Faced by an acute labour shortage, the Czech government is looking to attract more foreign workers and streamline the processing of issuing work permits. In recent years, the country has in particular turned to Ukraine to help fill the gap. The government wants to do the same for workers from EU hopefuls such as Montenegro, Moldova and Serbia, as well as India and other Asian countries.
The government is expected on Monday to rubber stamp a proposal to increase the maximum “number of visa applications for business stays, applications for long-term residence permits for investments, and Employee Card applications that can be filed at embassies”.
The aim is to allow Czech embassies and consulates greater flexibility to respond to labour market developments while increasing transparency in issuing visas and unifying the regime.
The Chamber of Commerce, which represents 15,000 companies, estimates Czech employers are at present seeking up to half a million workers. Quotas have already been set under economic migration projects or special regimes for Ukraine, Serbia, Mongolia, the Philippines, and India.
“The government is looking at halving the current number of programmes and schemes to just three, as of September.
“The first concerns highly qualified foreign workers, which will be defined solely by the Ministry of Industry and Trade.

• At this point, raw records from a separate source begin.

A KEGG organism pathway
Organism: Metabacillus endolithicus (Prokaryotes > Bacteria > Bacilli > Metabacillus)

## Reaction sequence 1
(1) GTP => Formamidopyrimidine nucleoside triphosphate. GTP + H2O <=> Formamidopyrimidine nucleoside triphosphate (R00428, EC 3.5.4.16). Catalysed by GTP cyclohydrolase IA: folE (MVE64_04190); GTP cyclohydrolase IB: folE2 (MVE64_07705).
(2) Formamidopyrimidine nucleoside triphosphate => 2,5-Diaminopyrimidine nucleoside triphosphate. Formamidopyrimidine nucleoside triphosphate + H2O <=> 2,5-Diaminopyrimidine nucleoside triphosphate + Formate (R05046, EC 3.5.4.16). Catalysed by GTP cyclohydrolase IA: folE; GTP cyclohydrolase IB: folE2.
(3) 2,5-Diaminopyrimidine nucleoside triphosphate <=> 2,5-Diamino-6-(5'-triphosphoryl-3',4'-trihydroxy-2'-oxopentyl)-amino-4-oxopyrimidine (R05048, EC 3.5.4.16). Catalysed by GTP cyclohydrolase IA: folE; GTP cyclohydrolase IB: folE2.
(4) 2,5-Diamino-6-(5'-triphosphoryl-3',4'-trihydroxy-2'-oxopentyl)-amino-4-oxopyrimidine => 7,8-Dihydroneopterin 3'-triphosphate. 7,8-Dihydroneopterin 3'-triphosphate + H2O <=> 2,5-Diamino-6-(5'-triphosphoryl-3',4'-trihydroxy-2'-oxopentyl)-amino-4-oxopyrimidine (R04639, EC 3.5.4.16). Catalysed by GTP cyclohydrolase IA: folE; GTP cyclohydrolase IB: folE2.
(5) 7,8-Dihydroneopterin 3'-triphosphate => 6-Carboxy-5,6,7,8-tetrahydropterin. 7,8-Dihydroneopterin 3'-triphosphate + H2O <=> 6-Carboxy-5,6,7,8-tetrahydropterin + Acetaldehyde + Triphosphate (R09959, EC 4.1.2.50). Catalysed by 6-pyruvoyltetrahydropterin/6-carboxytetrahydropterin synthase: queD (MVE64_21920).
(6) 6-Carboxy-5,6,7,8-tetrahydropterin => 7-Carboxy-7-carbaguanine. 6-Carboxy-5,6,7,8-tetrahydropterin <=> 7-Carboxy-7-carbaguanine + Ammonia (R10002, EC 4.3.99.3). Catalysed by 7-carboxy-7-deazaguanine synthase: queE (MVE64_21925).
(7) 7-Carboxy-7-carbaguanine => 7-Cyano-7-carbaguanine. 2 ATP + Ammonia + 7-Carboxy-7-carbaguanine <=> 2 AMP + 2 Diphosphate + 7-Cyano-7-carbaguanine (R09978, EC 6.3.4.20). Catalysed by 7-cyano-7-deazaguanine synthase: queC (MVE64_21915).
(8) 7-Cyano-7-carbaguanine => 7-Aminomethyl-7-carbaguanine. 7-Aminomethyl-7-carbaguanine + 2 NADP+ <=> 7-Cyano-7-carbaguanine + 2 NADPH + 2 H+ (R07605, EC 1.7.1.13). Catalysed by 7-cyano-7-deazaguanine reductase: queF (MVE64_21930).

## Reaction sequence 2
(1) GTP => 2,5-Diamino-6-(5-phospho-D-ribosylamino)pyrimidin-4(3H)-one. GTP + 4 H2O <=> Formate + 2,5-Diamino-6-(5-phospho-D-ribosylamino)pyrimidin-4(3H)-one + 2 Orthophosphate (R00425, EC 3.5.4.25). Catalysed by GTP cyclohydrolase II: MVE64_14540; 3,4-dihydroxy 2-butanone 4-phosphate synthase / GTP cyclohydrolase II: MVE64_04460.
(2) 2,5-Diamino-6-(5-phospho-D-ribosylamino)pyrimidin-4(3H)-one => Dihydroneopterin phosphate. Reaction R11072. No gene of this genome is placed on this step.
(3) Dihydroneopterin phosphate => 7,8-Dihydroneopterin. Reaction R04621. No gene of this genome is placed on this step.
(4) 7,8-Dihydroneopterin => 6-(Hydroxymethyl)-7,8-dihydropterin. 7,8-Dihydroneopterin <=> Glycolaldehyde + 6-(Hydroxymethyl)-7,8-dihydropterin (R03504, EC 4.1.2.25). Catalysed by 7,8-dihydroneopterin aldolase/epimerase/oxygenase: folB (MVE64_13935).
(5) 6-(Hydroxymethyl)-7,8-dihydropterin => 6-Hydroxymethyl-7,8-dihydropterin diphosphate. ATP + 6-(Hydroxymethyl)-7,8-dihydropterin <=> AMP + 6-Hydroxymethyl-7,8-dihydropterin diphosphate (R03503, EC 2.7.6.3). Catalysed by 2-amino-4-hydroxy-6-hydroxymethyldihydropteridine diphosphokinase: folK (MVE64_13940).
(6) From the product of step 4: 6-(Hydroxymethyl)-7,8-dihydropterin => Dihydropteroate. Reaction R03066. No gene of this genome is placed on this step.
(7) From the product of step 5: 6-Hydroxymethyl-7,8-dihydropterin diphosphate => Dihydropteroate. Reaction R03067. No gene of this genome is placed on this step.
(8) Dihydropteroate => Dihydrofolate. Reaction R02237. No gene of this genome is placed on this step.
(9) Dihydrofolate <=> Tetrahydrofolate. Tetrahydrofolate + NAD+ <=> Dihydrofolate + NADH + H+ (R00936, EC 1.5.1.3). Catalysed by dihydrofolate reductase: MVE64_03610; dihydrofolate reductase (trimethoprim resistance protein): dfr (MVE64_25605). Alternatively: Tetrahydrofolate + NADP+ <=> Dihydrofolate + NADPH + H+ (R00939, EC 1.5.1.3). Catalysed by dihydrofolate reductase: MVE64_03610; dihydrofolate reductase (trimethoprim resistance protein): dfr.

## Reaction sequence 3
(1) GTP => (8S)-3',8-Cyclo-7,8-dihydroguanosine 5'-triphosphate. GTP + S-Adenosyl-L-methionine + Reduced acceptor <=> (8S)-3',8-Cyclo-7,8-dihydroguanosine 5'-triphosphate + 5'-Deoxyadenosine + L-Methionine + Acceptor (R09394, EC 4.1.99.22). Catalysed by GTP 3',8-cyclase: moaA (MVE64_02760).
(2) (8S)-3',8-Cyclo-7,8-dihydroguanosine 5'-triphosphate => Precursor Z. (8S)-3',8-Cyclo-7,8-dihydroguanosine 5'-triphosphate + H2O <=> Precursor Z + Diphosphate (R11372, EC 4.6.1.17). Catalysed by cyclic pyranopterin monophosphate synthase: moaC (MVE64_14850).
(3) Precursor Z => Molybdopterin. Precursor Z + 2 Thiocarboxy-[sulfur-carrier protein] <=> Molybdopterin + 2 Sulfur-carrier protein (R09395, EC 2.8.1.12). Catalysed by molybdopterin synthase catalytic subunit: MVE64_22405.
(4) Molybdopterin => Adenylated molybdopterin. ATP + Molybdopterin <=> Diphosphate + Adenylated molybdopterin (R09726, EC 2.7.7.75). Catalysed by molybdopterin adenylyltransferase: MVE64_07120.
(5) Adenylated molybdopterin => Molybdoenzyme molybdenum cofactor. Reaction R09735. No gene of this genome is placed on this step.

## Further reactions
  7,8-Dihydroneopterin 3'-triphosphate => 6-Pyruvoyltetrahydropterin. 7,8-Dihydroneopterin 3'-triphosphate <=> 6-Pyruvoyltetrahydropterin + Triphosphate (R04286, EC 4.2.3.12). Catalysed by 6-pyruvoyltetrahydropterin/6-carboxytetrahydropterin synthase: queD.
  7,8-Dihydroneopterin => 7,8-Dihydroxanthopterin. 7,8-Dihydroneopterin + Oxygen <=> 7,8-Dihydroxanthopterin + Formate + Glycolaldehyde (R11037, EC 1.13.11.81). Catalysed by 7,8-dihydroneopterin aldolase/epimerase/oxygenase: folB.
  7,8-Dihydroneopterin <=> 7,8-Dihydromonapterin (R11073, EC 5.1.99.8). Catalysed by 7,8-dihydroneopterin aldolase/epimerase/oxygenase: folB.
  Dihydrofolate <=> Folate. Dihydrofolate + NAD+ <=> Folate + NADH + H+ (R02235, EC 1.5.1.3). Catalysed by dihydrofolate reductase: MVE64_03610; dihydrofolate reductase (trimethoprim resistance protein): dfr.
  Folate => Tetrahydrofolate. Tetrahydrofolate + 2 NAD+ <=> Folate + 2 NADH + 2 H+ (R00937, EC 1.5.1.3). Catalysed by dihydrofolate reductase: MVE64_03610; dihydrofolate reductase (trimethoprim resistance protein): dfr.
  Folate => Tetrahydrofolate. Tetrahydrofolate + 2 NADP+ <=> Folate + 2 NADPH + 2 H+ (R00940, EC 1.5.1.3). Catalysed by dihydrofolate reductase: MVE64_03610; dihydrofolate reductase (trimethoprim resistance protein): dfr.
  Dihydrofolate <=> Folate. Dihydrofolate + NADP+ <=> Folate + NADPH + H+ (R02236, EC 1.5.1.3). Catalysed by dihydrofolate reductase: MVE64_03610; dihydrofolate reductase (trimethoprim resistance protein): dfr.
  4a-Hydroxytetrahydrobiopterin => Dihydrobiopterin. 4a-Hydroxytetrahydrobiopterin <=> Dihydrobiopterin + H2O (R04734, EC 4.2.1.96). Catalysed by 4a-hydroxytetrahydrobiopterin dehydratase: MVE64_16810.
  7,8-Dihydrobiopterin => Tetrahydrobiopterin. Tetrahydrobiopterin + NADP+ <=> 7,8-Dihydrobiopterin + NADPH + H+ (R11765, EC 1.5.1.3). Catalysed by dihydrofolate reductase: MVE64_03610.
  Molybdoenzyme molybdenum cofactor => Guanylyl molybdenum cofactor. Molybdoenzyme molybdenum cofactor + GTP <=> Guanylyl molybdenum cofactor + Diphosphate (R11581, EC 2.7.7.77). Catalysed by molybdenum cofactor guanylyltransferase: MVE64_22390.
  Molybdoenzyme molybdenum cofactor => Cytidylyl molybdenum cofactor. Molybdoenzyme molybdenum cofactor + CTP <=> Cytidylyl molybdenum cofactor + Diphosphate (R11582, EC 2.7.7.76). Catalysed by molybdenum cofactor cytidylyltransferase: MVE64_02940.
  4-Amino-4-deoxychorismate => 4-Aminobenzoate. 4-Amino-4-deoxychorismate <=> 4-Aminobenzoate + Pyruvate (R05553, EC 4.1.3.38). Catalysed by 4-amino-4-deoxychorismate lyase: pabC (MVE64_13925).
  Chorismate => 4-Amino-4-deoxychorismate. Chorismate + 2 L-Glutamine + H2O <=> 4-Amino-4-deoxychorismate + 2 L-Glutamate + Ammonia (R12939, EC 2.6.1.123). Catalysed by 4-amino-4-deoxychorismate synthase (2-amino-4-deoxychorismate-forming) component II: pabA (MVE64_13920); 4-amino-4-deoxychorismate synthase (2-amino-4-deoxychorismate-forming) component I: trpE (MVE64_13915).

This pathway is Folate biosynthesis - Metabacillus endolithicus.
KEGG pathway menl00790
Class: Metabolism > Metabolism of cofactors and vitamins

## Modules complete in this genome
  PreQ1 biosynthesis, GTP => 7-Aminomethyl-7-deazaguanine (M00988)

“The second concerns standard qualified workers, which of course is also under the ministry’s supervision but with input from the Chamber of Commerce and various employers’ organisations.
“And the third – which is quite unique – concerns people in scientific and key research sectors, on which the ministry is working with the state agency CzechInvest.
In the new Qualified Employee programme, the Chamber of Commerce itself will be accepting applications from companies looking to hire workers from eight countries: Ukraine, Montenegro, Serbia, the Philippines, India, Kazakhstan, Moldova and Mongolia.
The government by decree will set the annual quotas. In most cases, these correspond to the genuine interest of the countries’ respective citizens to come work in the Czech Republic. For scientific and key research sectors, quotas are deliberately higher than actual anticipated interest.
The annual quota for Ukrainian workers, now at 19,600, is by far the highest. That should gradually rise to 40,000. For Montenegro and Serbia, it will be 2,000; for the Philippines, Moldova and Mongolia, 1,000 each; for India, 600; and for Kazakhstan 300.
Employers can submit applications for workers from countries outside the Qualified Employee programme that are not deemed by the Interior Ministry to represent an increased security risk. That excludes countries such as Iraq, Syria, Afghanistan, Pakistan and Vietnam, the latter due to concerns about organised criminals.
Foreigners now account for nearly 11 percent of the Czech workforce, despite making up just 5 percent of the population. According to the Labour Office, in June the unemployment rate fell to 2.6 percent, the lowest level in 22 years. That month there were over 342,000 vacancies and only some 196,000 registered jobseekers.